Iso’s eyes dried. She looked at Kyla sadly. She knew that Kyla was crying because she was being cruel to her, Iso, and because she didn’t want to be cruel and she couldn’t help it. It was her own round robin, a circle of emotions only tangentially related to Iso. It was Kyla’s trip.

‘But what about me?’ she asked quietly after a while. ‘I am a person who has learned to demand nothing. Don’t I count at all?’

‘You! You! What about you! It’s all pure pleasure with you, it’s love, I owe you nothing!’

She leaned back and lighted another cigar, and watched the smoke circle around her. She felt utterly empty. She had poured herself out for them and they had drunk her. They would go on drinking her up as long as she poured herself out. But if she stopped, who would come to her, why would they come? She, with her strangeness. Men came because they wanted to screw her; women, because she offered them love. It never occurred to anyone that she wanted something too. But then she had not acted as if she wanted something too.

She stood up and began to pace, walking around the shabby room that had held so much dramatic life, straightening pictures, books, emptying ashtrays that had lain there for a week.

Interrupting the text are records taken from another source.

GMP transport via diffusion (extracellular to periplasm) | guanosine 5'-monophosphate(2-) [extracellular space] ⇌ guanosine 5'-monophosphate(2-) [periplasm] | several | - | BDJGFDGB_04749 or BDJGFDGB_02419 or BDJGFDGB_03133 or BDJGFDGB_03626 | -
IMP transport via diffusion (extracellular to periplasm) | IMP(2-) [extracellular space] ⇌ IMP(2-) [periplasm] | several | - | BDJGFDGB_02419 or BDJGFDGB_03133 or BDJGFDGB_03626 or BDJGFDGB_04749 | -
glycero-3-phospho-1-inositol transport via diffusion (extracellular to periplasm) | 1-(sn-glycero-3-O-phosphonato)-1D-myo-inositol [extracellular space] ⇌ 1-(sn-glycero-3-O-phosphonato)-1D-myo-inositol [periplasm] | several | - | BDJGFDGB_02419 or BDJGFDGB_03133 or BDJGFDGB_03626 or BDJGFDGB_04749 | -
glycerophoglycerol transport via diffusion (extracellular to periplasm) | sn-glycero-3-phosphoglycerol(1-) [extracellular space] ⇌ sn-glycero-3-phosphoglycerol(1-) [periplasm] | several | - | BDJGFDGB_02419 or BDJGFDGB_03133 or BDJGFDGB_03626 or BDJGFDGB_04749 | -
glycero-3-phosphoethanolamine transport via diffusion (extracellular to periplasm) | glycerophosphatidylethanolamine [extracellular space] ⇌ glycerophosphatidylethanolamine [periplasm] | several | - | BDJGFDGB_03133 or BDJGFDGB_03626 or BDJGFDGB_04749 or BDJGFDGB_02419 | -
glycero-3-phosphocholine transport via diffusion (extracellular to periplasm) | choline alfoscerate [extracellular space] ⇌ choline alfoscerate [periplasm] | several | - | BDJGFDGB_02419 or BDJGFDGB_03133 or BDJGFDGB_03626 or BDJGFDGB_04749 | -
UMP transport via diffusion (extracellular to periplasm) | uridine 5'-monophosphate(2-) [extracellular space] ⇌ uridine 5'-monophosphate(2-) [periplasm] | several | - | BDJGFDGB_03133 or BDJGFDGB_03626 or BDJGFDGB_04749 or BDJGFDGB_02419 | -
D-glucose 1-phosphate transport via diffusion | D-glucopyranose 1-phosphate(2-) [extracellular space] ⇌ D-glucopyranose 1-phosphate(2-) [periplasm] | several | - | BDJGFDGB_02419 or BDJGFDGB_03133 or BDJGFDGB_03626 or BDJGFDGB_04749 | -
shikimate transport via diffusion (extracellular to periplasm) | shikimate [extracellular space] ⇌ shikimate [periplasm] | several | - | BDJGFDGB_02419 or BDJGFDGB_03133 or BDJGFDGB_03626 or BDJGFDGB_04749 | -
Manganese (Mn+2) transport via diffusion (extracellular to periplasm) | manganese(2+) [extracellular space] ⇌ manganese(2+) [periplasm] | several | - | BDJGFDGB_02419 or BDJGFDGB_03133 or BDJGFDGB_03626 or BDJGFDGB_04749 | -
D-galactose 1-phosphate transport via diffusion (extracellular to periplasm) | alpha-D-galactose 1-phosphate(2-) [extracellular space] ⇌ alpha-D-galactose 1-phosphate(2-) [periplasm] | several | - | BDJGFDGB_02419 or BDJGFDGB_03133 or BDJGFDGB_03626 or BDJGFDGB_04749 | -
superoxide anion transport via diffusion (extracellular to periplasm) | superoxide [extracellular space] ⇌ superoxide [periplasm] | several | - | BDJGFDGB_03626 or BDJGFDGB_04749 or BDJGFDGB_02419 or BDJGFDGB_03133 | -
L-homoserine transport via diffusion (extracellular to periplasm) | L-homoserine [extracellular space] ⇌ L-homoserine [periplasm] | several | - | BDJGFDGB_02419 or BDJGFDGB_03133 or BDJGFDGB_03626 or BDJGFDGB_04749 | -
SO2 transport via diffusion (extracellular to periplasm) | sulfur dioxide [extracellular space] ⇌ sulfur dioxide [periplasm] | several | - | BDJGFDGB_02419 or BDJGFDGB_03133 or BDJGFDGB_03626 or BDJGFDGB_04749 | -
dAMP transport via diffusion (extracellular to periplasm) | 2'-deoxyadenosine 5'-monophosphate(2-) [extracellular space] ⇌ 2'-deoxyadenosine 5'-monophosphate(2-) [periplasm] | several | - | BDJGFDGB_02419 or BDJGFDGB_03133 or BDJGFDGB_03626 or BDJGFDGB_04749 | -
dCMP transport via diffusion (extracellular to periplasm) | 2'-deoxycytosine 5'-monophosphate(2-) [extracellular space] ⇌ 2'-deoxycytosine 5'-monophosphate(2-) [periplasm] | several | - | BDJGFDGB_02419 or BDJGFDGB_03133 or BDJGFDGB_03626 or BDJGFDGB_04749 | -
dGMP transport via diffusion (extracellular to periplasm) | 2'-deoxyguanosine 5'-monophosphate(2-) [extracellular space] ⇌ 2'-deoxyguanosine 5'-monophosphate(2-) [periplasm] | several | - | BDJGFDGB_02419 or BDJGFDGB_03133 or BDJGFDGB_03626 or BDJGFDGB_04749 | -
dTMP transport via diffusion (extracellular to periplasm) | dTMP(2-) [extracellular space] ⇌ dTMP(2-) [periplasm] | several | - | BDJGFDGB_02419 or BDJGFDGB_03133 or BDJGFDGB_03626 or BDJGFDGB_04749 | -
O-Acetyl-L-serine transport via diffusion (extracellular to periplasm) | O-acetyl-L-serine [extracellular space] ⇌ O-acetyl-L-serine [periplasm] | several | - | BDJGFDGB_03626 or BDJGFDGB_04749 or BDJGFDGB_02419 or BDJGFDGB_03133 | -
D-alanyl-D-alanine (DalaDala) transport via diffusion (extracellular to periplasm) | D-alanyl-D-alanine zwitterion [extracellular space] ⇌ D-alanyl-D-alanine zwitterion [periplasm] | several | - | BDJGFDGB_02419 or BDJGFDGB_03133 or BDJGFDGB_03626 or BDJGFDGB_04749 | -
Malate transport via diffusion (extracellular to periplasm) | (S)-malate(2-) [extracellular space] ⇌ (S)-malate(2-) [periplasm] | several | - | BDJGFDGB_02419 or BDJGFDGB_03133 or BDJGFDGB_03626 or BDJGFDGB_04749 | -
nitrate transport via diffusion (extracellular to periplasm) | nitrate [extracellular space] ⇌ nitrate [periplasm] | several | - | BDJGFDGB_03626 or BDJGFDGB_02419 or BDJGFDGB_03133 or BDJGFDGB_04749 | -
ribose transport via diffusion (extracellular to periplasm) | D-ribofuranose [extracellular space] ⇌ D-ribofuranose [periplasm] | several | - | BDJGFDGB_02419 or BDJGFDGB_03133 or BDJGFDGB_03626 or BDJGFDGB_04749 | -
Thiamine transport via diffusion (extracellular to periplasm) | thiamine(1+) [extracellular space] ⇌ thiamine(1+) [periplasm] | several | - | BDJGFDGB_02419 or BDJGFDGB_03133 or BDJGFDGB_03626 or BDJGFDGB_04749 | -
L-xylulose transport via diffusion (extracellular to periplasm) | L-xylulose [extracellular space] ⇌ L-xylulose [periplasm] | several | - | BDJGFDGB_02419 or BDJGFDGB_03133 or BDJGFDGB_03626 or BDJGFDGB_04749 | -
Allose transport via diffusion (extracellular to periplasm) | aldehydo-D-allose [extracellular space] ⇌ aldehydo-D-allose [periplasm] | several | - | BDJGFDGB_03133 or BDJGFDGB_02419 or BDJGFDGB_03626 or BDJGFDGB_04749 | -
dihydroxyphenylacetaldehyde transport via diffusion (extracellular to periplasm) | 3,4-dihydroxyphenylacetaldehyde [extracellular space] ⇌ 3,4-dihydroxyphenylacetaldehyde [periplasm] | several | - | BDJGFDGB_02419 or BDJGFDGB_03133 or BDJGFDGB_03626 or BDJGFDGB_04749 | -
L-proline transport via diffusion (extracellular to periplasm) | L-proline [extracellular space] ⇌ L-proline [periplasm] | several | - | BDJGFDGB_03626 or BDJGFDGB_04749 or BDJGFDGB_02419 or BDJGFDGB_03133 | -
guanosine transport via diffusion (extracellular to periplasm) | guanosine [extracellular space] ⇌ guanosine [periplasm] | several | - | BDJGFDGB_02419 or BDJGFDGB_03133 or BDJGFDGB_03626 or BDJGFDGB_04749 | -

She felt completely isolated. She was a loving mother whose children had all grown up healthy and left. She thought: I am just as alone as if they had never existed, as if I had never poured them glasses of love and sympathy, spent myself on them. She sat down, her back erect, her head at attention. This was the nature of things. She was the woman for everyone; she played the woman to women’s men. And suffered the way women suffered from men. Illegitimate of illegitimates, servant of
servants. It was good; it was better than it had been; but it was not good enough. She would have to find a little man in her, whatever that meant. It did not mean being a champion sailor, or canoeing in white water, or being able to fence, all of which she did very well. It meant insisting on self, not the way they did, God forbid, but a little. Otherwise you were the tramping ground of the world. A little. But how did one do that?

She sat up late, thinking about it. She would have liked to talk to Val; and dialed her number several times, but there was no answer. Val had the secret, she really had things knocked. Tomorrow.

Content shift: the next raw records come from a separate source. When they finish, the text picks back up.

- 2-hydroxy-atorvastatin-acid / ortho-hydroxy-atorvastatin acid [cytosol] -> 2-hydroxy-atorvastatin-acid / ortho-hydroxy-atorvastatin acid [periplasm]. beta-glucuronidase reaction product export 2-hydroxy-atorvastatin-acid / ortho-hydroxy-atorvastatin acid, periplasmatic, no gene assigned.
- 2-hydroxy-atorvastatin-acid / ortho-hydroxy-atorvastatin acid [extracellular space] <-> 2-hydroxy-atorvastatin-acid / ortho-hydroxy-atorvastatin acid [periplasm]. 2-hydroxy-atorvastatin-acid / ortho-hydroxy-atorvastatin acid diffusion extracellular to periplasm, no gene assigned.
- 2-hydroxy-atorvastatin-lactone-glucuronide [extracellular space] <-> 2-hydroxy-atorvastatin-lactone-glucuronide [periplasm]. 2-hydroxy-atorvastatin-lactone-glucuronide diffusion extracellular to periplasm, no gene assigned.
- 2-hydroxy-atorvastatin-lactone-glucuronide [periplasm] + H+ [periplasm] -> 2-hydroxy-atorvastatin-lactone-glucuronide [cytosol] + H+ [cytosol]. Glucuronate transport in via proton symport 2-hydroxy-atorvastatin-lactone-glucuronide, periplasmatic, no gene assigned.
- 2-hydroxy-atorvastatin-lactone / ortho-hydroxy-atorvastatin lactone [cytosol] -> 2-hydroxy-atorvastatin-lactone / ortho-hydroxy-atorvastatin lactone [periplasm]. beta-glucuronidase reaction product export 2-hydroxy-atorvastatin-lactone / ortho-hydroxy-atorvastatin lactone, periplasmatic, no gene assigned.
- 2-hydroxy-atorvastatin-lactone / ortho-hydroxy-atorvastatin lactone [extracellular space] <-> 2-hydroxy-atorvastatin-lactone / ortho-hydroxy-atorvastatin lactone [periplasm]. 2-hydroxy-atorvastatin-lactone / ortho-hydroxy-atorvastatin lactone diffusion extracellular to periplasm, no gene assigned.
- 2-hydroxy S-ibuprofen-glucuronide [extracellular space] <-> 2-hydroxy S-ibuprofen-glucuronide [periplasm]. 2-hydroxy S-ibuprofen-glucuronide diffusion extracellular to periplasm, no gene assigned.
- 2-hydroxy S-ibuprofen-glucuronide [periplasm] + H+ [periplasm] -> 2-hydroxy S-ibuprofen-glucuronide [cytosol] + H+ [cytosol]. Glucuronate transport in via proton symport (in),2-hydroxy S-ibuprofen-glucuronide, periplasmatic, no gene assigned.
- 2-hydroxy-S-ibuprofen [cytosol] -> 2-hydroxy-S-ibuprofen [periplasm]. beta-glucuronidase reaction product export,2-hydroxy-S-ibuprofen, periplasmatic, no gene assigned.
- 2-hydroxy-S-ibuprofen [extracellular space] <-> 2-hydroxy-S-ibuprofen [periplasm]. 2-hydroxy-S-ibuprofen diffusion extracellular to periplasm, no gene assigned.
- 2-Oxobutanoate [extracellular space] <-> 2-Oxobutanoate [periplasm]. 2-Oxobutanoate diffusion extracellular to periplasm, no gene assigned.
- 2-Oxobutanoate [periplasm] + H+ [periplasm] <-> 2-Oxobutanoate [cytosol] + H+ [cytosol]. 2-Oxobutanoate transport via proton symport, reversible, periplasmatic, no gene assigned.
- 2-Hydroxy Carbamazepine Glucuronide [extracellular space] <-> 2-Hydroxy Carbamazepine Glucuronide [periplasm]. 2-Hydroxy Carbamazepine Glucuronide diffusion extracellular to periplasm, no gene assigned.
- 2-Hydroxy Carbamazepine Glucuronide [periplasm] + H+ [periplasm] -> 2-Hydroxy Carbamazepine Glucuronide [cytosol] + H+ [cytosol]. Glucuronate transport in via proton symport 2-Hydroxy Carbamazepine Glucuronide, periplasmatic, no gene assigned.
- 2-Hydroxycarbamazepine [cytosol] -> 2-Hydroxycarbamazepine [periplasm]. beta-glucuronidase reaction product export 2-Hydroxycarbamazepine, periplasmatic, no gene assigned.
- 2-Hydroxycarbamazepine [extracellular space] <-> 2-Hydroxycarbamazepine [periplasm]. 2-Hydroxycarbamazepine diffusion extracellular to periplasm, no gene assigned.
- 2-Hydroxymetronidazole Glucuronide [extracellular space] <-> 2-Hydroxymetronidazole Glucuronide [periplasm]. 2-Hydroxymetronidazole Glucuronide diffusion extracellular to periplasm, no gene assigned.
- 2-Hydroxymetronidazole Glucuronide [periplasm] + H+ [periplasm] -> 2-Hydroxymetronidazole Glucuronide [cytosol] + H+ [cytosol]. Glucuronate transport in via proton symport 2-Hydroxymetronidazole Glucuronide, periplasmatic, no gene assigned.
- 2-Hydroxymetronidazole [cytosol] -> 2-Hydroxymetronidazole [periplasm]. beta-glucuronidase reaction product export 2-Hydroxymetronidazole, periplasmatic, no gene assigned.
- 2-Hydroxymetronidazole [extracellular space] <-> 2-Hydroxymetronidazole [periplasm]. 2-Hydroxymetronidazole diffusion extracellular to periplasm, no gene assigned.
- L-dopa [extracellular space] <-> L-dopa [periplasm]. L-dopa diffusion extracellular to periplasm, no gene assigned.
- L-dopa [periplasm] + Dopamine [cytosol] <-> L-dopa [cytosol] + Dopamine [periplasm]. L-Dopa/Dopamine antiport, periplasmatic, no gene assigned.
- Dopamine [extracellular space] <-> Dopamine [periplasm]. Dopamine diffusion extracellular to periplasm, no gene assigned.
- 3-hydroxy S-ibuprofen-glucuronide [extracellular space] <-> 3-hydroxy S-ibuprofen-glucuronide [periplasm]. 3-hydroxy S-ibuprofen-glucuronide diffusion extracellular to periplasm, no gene assigned.
- 3-hydroxy S-ibuprofen-glucuronide [periplasm] + H+ [periplasm] -> 3-hydroxy S-ibuprofen-glucuronide [cytosol] + H+ [cytosol]. Glucuronate transport in via proton symport (in),3-hydroxy S-ibuprofen-glucuronide, periplasmatic, no gene assigned.
- 3-hydroxy S-ibuprofen [cytosol] -> 3-hydroxy S-ibuprofen [periplasm]. beta-glucuronidase reaction product export,3-hydroxy S-ibuprofen, periplasmatic, no gene assigned.
- 3-hydroxy S-ibuprofen [extracellular space] <-> 3-hydroxy S-ibuprofen [periplasm]. 3-hydroxy S-ibuprofen diffusion extracellular to periplasm, no gene assigned.
- 3-methoxy-acetaminophen [cytosol] -> 3-methoxy-acetaminophen [periplasm]. beta-glucuronidase reaction product export 3-methoxy-acetaminophen, periplasmatic, no gene assigned.
- 3-methoxy-acetaminophen [extracellular space] <-> 3-methoxy-acetaminophen [periplasm]. 3-methoxy-acetaminophen diffusion extracellular to periplasm, no gene assigned.
- 3-Hydroxy Carbamazepine Glucuronide [extracellular space] <-> 3-Hydroxy Carbamazepine Glucuronide [periplasm]. 3-Hydroxy Carbamazepine Glucuronide diffusion extracellular to periplasm, no gene assigned.
- 3-Hydroxy Carbamazepine Glucuronide [periplasm] + H+ [periplasm] -> 3-Hydroxy Carbamazepine Glucuronide [cytosol] + H+ [cytosol]. Glucuronate transport in via proton symport 3-Hydroxy Carbamazepine Glucuronide, periplasmatic, no gene assigned.
- 3-Hydroxycarbamazepine [cytosol] -> 3-Hydroxycarbamazepine [periplasm]. beta-glucuronidase reaction product export 3-Hydroxycarbamazepine, periplasmatic, no gene assigned.
- 3-Hydroxycarbamazepine [extracellular space] <-> 3-Hydroxycarbamazepine [periplasm]. 3-Hydroxycarbamazepine diffusion extracellular to periplasm, no gene assigned.
- 3-Hydroxydesloratadine Glucuronide [extracellular space] <-> 3-Hydroxydesloratadine Glucuronide [periplasm]. 3-Hydroxydesloratadine Glucuronide diffusion extracellular to periplasm, no gene assigned.
genericHuman2 (SysBioChalmers/LiverCellMetabolismSimulation): Sulfur metabolism
Organism: Homo sapiens
12 reactions and 11 genes.

1. HMR_3861, EC 2.6.1.1
   3-sulfinoalanine + AKG → 3-sulfinylpyruvic acid + glutamate  (cytosol)
   Genes: GOT1

2. HMR_3851
   3-sulfinylpyruvic acid + H2O → pyruvate + sulfite  (cytosol)

3. HMR_3866
   3-sulfinylpyruvic acid + H2O → pyruvate + sulfite  (mitochondrion)

4. Histamine N-Methyltransferase (HMR_3915), EC 2.1.1.8
   SAM + THF → 5-methyl-THF + SAH  (cytosol)
   Genes: HNMT

5. HMR_4187, EC 3.1.3.7
   H2O + PAPS → adenylyl sulfate + Pi  (cytosol)
   Genes: BPNT2 or BPNT1

6. HMR_4188
   PAPS ⇌ activated sulphur + PAP  (cytosol)

7. HMR_4084, EC 3.1.3.7
   H2O + PAP → AMP + Pi  (cytosol)
   Genes: BPNT2 or BPNT1

8. S-Adenosyl-L-Methionine:Sarcosine N-Methyltransferase (HMR_4701), EC 1.5.8.4
   dimethylglycine + SAH → SAM + sarcosine  (cytosol)
   Genes: SARDH or DMGDH

9. HMR_4840, EC 1.1.1.50
   H2O + H2S2O3 → H2S + sulfate  (cytosol)
   Genes: AKR1C4 Closed in the default model.

10. HMR_4842, EC 1.2.1.5
   H+ + SAM → activated methyl group + SAH  (cytosol)
   Genes: ALDH3B1 or ALDH3A1 or ALDH3B2 or ALDH1A3 Closed in the default model.

11. cysteineDesulfurase
   cysteine + GSH → alanine + S-Sulfanylglutathione  (cytosol)

12. persulfideDioxygenase
   H2O + O2 + S-Sulfanylglutathione → GSH + sulfite  (cytosol)

Genes: GOT1, HNMT, BPNT2, BPNT1, SARDH, DMGDH, AKR1C4, ALDH3B1, ALDH3A1, ALDH3B2, ALDH1A3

She went to bed with her mouth firmly set. But she could not decide anything about how to live. All she had decided was to close her door. From now on, she was going to spend more time with her work. She loved it, it was always a wrench for her to stop, but a wrench she had not minded for their sakes, her friends. No more. Let them knock.

But it was only a few nights later that Clarissa knocked, late, around ten, and without thinking, Iso went to open the door, glancing back at the last sentence she had written.

She stood at the door looking coolly at her friend. Clarissa stood there with intense eyes. ‘I came to apologize,’ she said. Iso opened the door. ‘I’m so sorry,’ she said fervently. ‘You’ve been true to me and a friend to me and I – it was just that I couldn’t stand it, it was too painful, and I blamed you, I know that’s ridiculous …’

Iso tried not to smile, but she was delighted, and ended by returning Clarissa’s embrace.

‘Oh, well, I was tired anyway. It’s about time to quit. How about a drink?’

Clarissa handed her a paper bag. ‘I stopped and bought us some Scotch.’

They settled themselves in the living room with their drinks. The old rapport was there, the old comfort, but something subtle had changed. Iso was less affectionate, less demonstrative. She seemed to keep back part of herself.

‘I came back to ask you if I can sleep here. I’m not going back to Duke. I’d be glad to pay the expenses if you’ll let me stay here until I find a new apartment.’

‘Sure.’ She almost said, ‘You don’t have to pay anything,’ but stopped herself.

‘What I don’t understand, what I can’t forgive myself for, is having been blind for so long.’

Iso smiled. ‘Shall I call Mira? She has you beat by some ten or so years. You can sing the lament chorus.’

‘But it undermines your confidence in your own intellect, your own perceptions.’

‘And we all go through it.’

Clarissa leaned forward grinning. ‘Shit!’ she said and reached for Iso’s hand. ‘Can I sleep with you tonight?’